13. The method of claim 9, further comprising:
accessing second vulnerability data, the second vulnerability data describing a second software application executed by a second portion of the plurality of cloud-based machines and a remedial change to the second software application;
determining that an existing correction script is executable to implement the remedial change to the second software application; and
executing the existing correction script at the second portion of the plurality of cloud-based machines to implement the remedial change to the second software application.
14. The method of claim 9, the remedial change comprising replacing the pre-remediation version of the first file with a post-remediation version of the first file.
15. The method of claim 9, the remedial change comprising closing a port at the portion of the plurality of cloud-based machines.
16. The method of claim 9, further comprising, before executing the correction script at the portion of the plurality of cloud-based machines:
sending a message indicating the correction script to an administrative user; and
receiving from the administrative user and approval of the correction script.

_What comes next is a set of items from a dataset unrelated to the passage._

ogfr
Homo sapiens, Harmonizome dataset GeneRIF Biological Term Annotations

opioid growth factor receptor. The protein encoded by this gene is a receptor for opioid growth factor (OGF), also known as [Met(5)]-enkephalin. OGF is a negative regulator of cell proliferation and tissue organization in a variety of processes. The encoded unbound receptor for OGF has been localized to the outer nuclear envelope, where it binds OGF and is translocated into the nucleus. The coding sequence of this gene contains a polymorphic region of 60 nt tandem imperfect repeat units. Several transcripts containing between zero and eight repeat units have been reported. [provided by RefSeq, Jul 2008] (NCBI Entrez Gene Database, 11054)

Set type: biological term
Association: gene-biological term associations from literature-supported statements describing functions of genes
Measurement: association by literature curation

Genes (2):
- OGFR (opioid growth factor receptor)
- POMC (proopiomelanocortin)
GO term: attachment of GPI anchor to protein
Species: Caenorhabditis elegans
Database: Gene Ontology annotations
Description: A transamidation reaction that results in the cleavage of the polypeptide chain and the concomitant transfer of the GPI anchor to the newly formed carboxy-terminal amino acid of the anchored protein. The cleaved C-terminal contains the C-terminal GPI signal sequence of the newly synthesized polypeptide chain.
Identifier: GO:0016255
Parent terms: is a protein maturation; part of GPI anchored protein biosynthesis
Aspect: biological process
Evidence codes: IBA biological aspect of ancestor; IEA electronic annotation

Genes annotated directly (1):
- gpaa-1 (Chitin synthase;GPI transamidase component GAA1;GlycosylPhosphatidylinositol Anchor Attachment 1 homolog): involved in, IBA

Genes annotated directly: involved in, IEA; IBA (4):
- pigt-1 (Phosphatidylinositol glycan, class T)
- pigk-1 (Putative GPI-anchor transamidase)
- pigu-1 (GPI transamidase component GAB1)
- pigs-1 (GPI transamidase component PIG-S)
mucopolysaccharidosis II
Xenopus laevis, Alliance of Genome Resources disease annotations

A mucopolysaccharidosis characterized by a deficiency of the lysosomal enzyme iduronate sulfatase.

Identifier: DOID:12799
Synonyms: deficiency of iduronate-2-sulphatase; Hunter's syndrome; Hunter syndrome; Hunter syndrome, gargoylism; I2S Deficiency; IDS deficiency
Parent terms: is a mucopolysaccharidosis; is a X-Linked Intellectual Developmental Disorders
Evidence codes: IEA electronic annotation

Associated genes (1):
- ids.L (iduronate 2-sulfatase L homeolog): implicated via orthology, IEA based on IDS (Hsa)
# H2AFX

Organism: Homo sapiens
Source: miEAA, miRTarBase mature

microRNAs (52):
hsa-let-7d-5p, hsa-miR-1237-5p, hsa-miR-1287-5p, hsa-miR-133a-5p, hsa-miR-138-5p, hsa-miR-16-5p, hsa-miR-1908-5p, hsa-miR-1910-5p, hsa-miR-218-5p, hsa-miR-219a-1-3p, hsa-miR-24-3p, hsa-miR-2467-5p, hsa-miR-3135b, hsa-miR-3141, hsa-miR-3162-3p, hsa-miR-3180, hsa-miR-3180-3p, hsa-miR-3196, hsa-miR-320a-3p, hsa-miR-328-3p, hsa-miR-3675-5p, hsa-miR-4264, hsa-miR-4467, hsa-miR-4488, hsa-miR-4493,
hsa-miR-455-3p, hsa-miR-4652-5p, hsa-miR-4697-5p, hsa-miR-4706, hsa-miR-4747-3p, hsa-miR-4749-5p, hsa-miR-4767, hsa-miR-4774-5p, hsa-miR-4781-5p, hsa-miR-4786-3p, hsa-miR-484, hsa-miR-5000-5p, hsa-miR-5004-3p, hsa-miR-500a-5p, hsa-miR-501-5p, hsa-miR-5093, hsa-miR-5584-5p, hsa-miR-6090, hsa-miR-6125, hsa-miR-6131, hsa-miR-636, hsa-miR-6510-3p, hsa-miR-652-5p, hsa-miR-663a, hsa-miR-6787-5p,
hsa-miR-6816-5p, hsa-miR-7515
# Advanced Head and Neck Carcinoma

Organism: Homo sapiens
Source: DisGeNET, all sources
Class: Neoplastic Process

Score below 0.1, mostly text-mined (25):
EGFR CDKN2A CD44 ERCC1 TP53 H3P10 AGRP ALB XIAP CDKN1B ERCC4 XRCC6 GSTP1 HSPD1 MDM2 PECAM1 SHOX2 TP53BP1 ARTN MAPKAPK2 CYP39A1 KRT20 COL18A1 ING5 LIAT1

UMLS: C4329280
Organism: Rattus norvegicus
Source: Gene Ontology annotations
Aspect: biological process
Evidence codes: IEA electronic annotation; ISO sequence orthology

Genes annotated directly (4):
- Ntrk3 (neurotrophic receptor tyrosine kinase 3): involved in, IEA
- Gfra1 (GDNF family receptor alpha 1): involved in, IEA
- Cd2ap (CD2-associated protein): acts upstream of or within, ISO
- Ntrk2 (neurotrophic receptor tyrosine kinase 2): involved in, IEA

Further genes annotated to more specific terms (24):
- Src (SRC proto-oncogene, non-receptor tyrosine kinase)
- Bdnf (brain-derived neurotrophic factor)
- Zfyve27 (zinc finger FYVE-type containing 27)
- Ngf (nerve growth factor)
- Shoc2 (SHOC2 leucine-rich repeat scaffold protein)
- Ntrk1 (neurotrophic receptor tyrosine kinase 1)
- Ntf3 (neurotrophin 3)
- Bcar1 (BCAR1 scaffold protein, Cas family member)
- Mageh1 (MAGE family member H1)
- Akt1s1 (AKT1 substrate 1)
- Coro1a (coronin 1A)
- Ptpn11 (protein tyrosine phosphatase, non-receptor type 11)
- Magi2 (membrane associated guanylate kinase, WW and PDZ domain containing 2)
- Rapgef2 (Rap guanine nucleotide exchange factor 2)
- Casp3 (caspase 3)
- Kidins220 (kinase D-interacting substrate 220)
- Raf1 (Raf-1 proto-oncogene, serine/threonine kinase)
- Ndn (necdin, MAGE family member)
- Rap1a (RAP1A, member of RAS oncogene family)
- Hap1 (huntingtin-associated protein 1)
- Ntf4 (neurotrophin 4)
- Ddit4 (DNA-damage-inducible transcript 4)
- Sos1 (SOS Ras/Rac guanine nucleotide exchange factor 1)
- Rapgef1 (Rap guanine nucleotide exchange factor 1)

GO term: neurotrophin signaling pathway
The series of molecular signals initiated by neurotrophin binding to its receptor on the surface of a target cell, and ending with the regulation of a downstream cellular process, e.g. transcription. Neurotrophins are a family of secreted growth factors that induce the survival, development, and function of neurons.
Identifier: GO:0038179
Synonyms: neurotrophin receptor signaling pathway
Parent terms: is a cell surface receptor signaling pathway; part of cellular response to growth factor stimulus
Child terms with annotated genes: nerve growth factor signaling pathway (13); neurotrophin TRK receptor signaling pathway (15)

17. A non-transitory machine-readable medium comprising instructions thereon that, when executed by at least one processor, cause the at least one processor to perform operations comprising:
accessing vulnerability data, the vulnerability data describing a software application executed by a portion of a plurality of cloud-based machines and a remedial change to the software application;
accessing a pre-remediation version of a first file of the software application from a first cloud-based machine of the portion of the plurality of cloud-based machines;
generating a cryptographic hash of the pre-remediation version of the first file;
using the vulnerability data, executing a trained computerized model to generate a correction script, the correction script being executable to implement the remedial change to the software application; and
executing the correction script at the portion of the plurality of cloud-based machines to implement the remedial change to the software application.
18. The non-transitory machine-readable medium of claim 17, the operations further comprising:
after executing the correction script at the first cloud-based machine, accessing a post-remediation version of the first file from the first cloud-based machine;
generating a cryptographic hash of the post-remediation version of the first file;
comparing the cryptographic hash of the post-remediation version of the first file to the cryptographic hash of the pre-remediation version of the first file;
based on the comparing, determining that the post-remediation version of the first file is different than the pre-remediation version of the first file; and
after determining that the post-remediation version of the first file is different than the pre-remediation version of the first file, executing the correction script at a remainder of the portion of the plurality of cloud-based machines.
19. The non-transitory machine-readable medium of claim 17, the operations further comprising scanning the plurality of cloud-based machines to identify the portion of the plurality of cloud-based machines executing the software application.
20. The non-transitory machine-readable medium of claim 19, the scanning comprising comparing the cryptographic hash of the pre-remediation version of the first file to a hash of a current version of the first file at a second cloud-based machine of the plurality of cloud-based machines.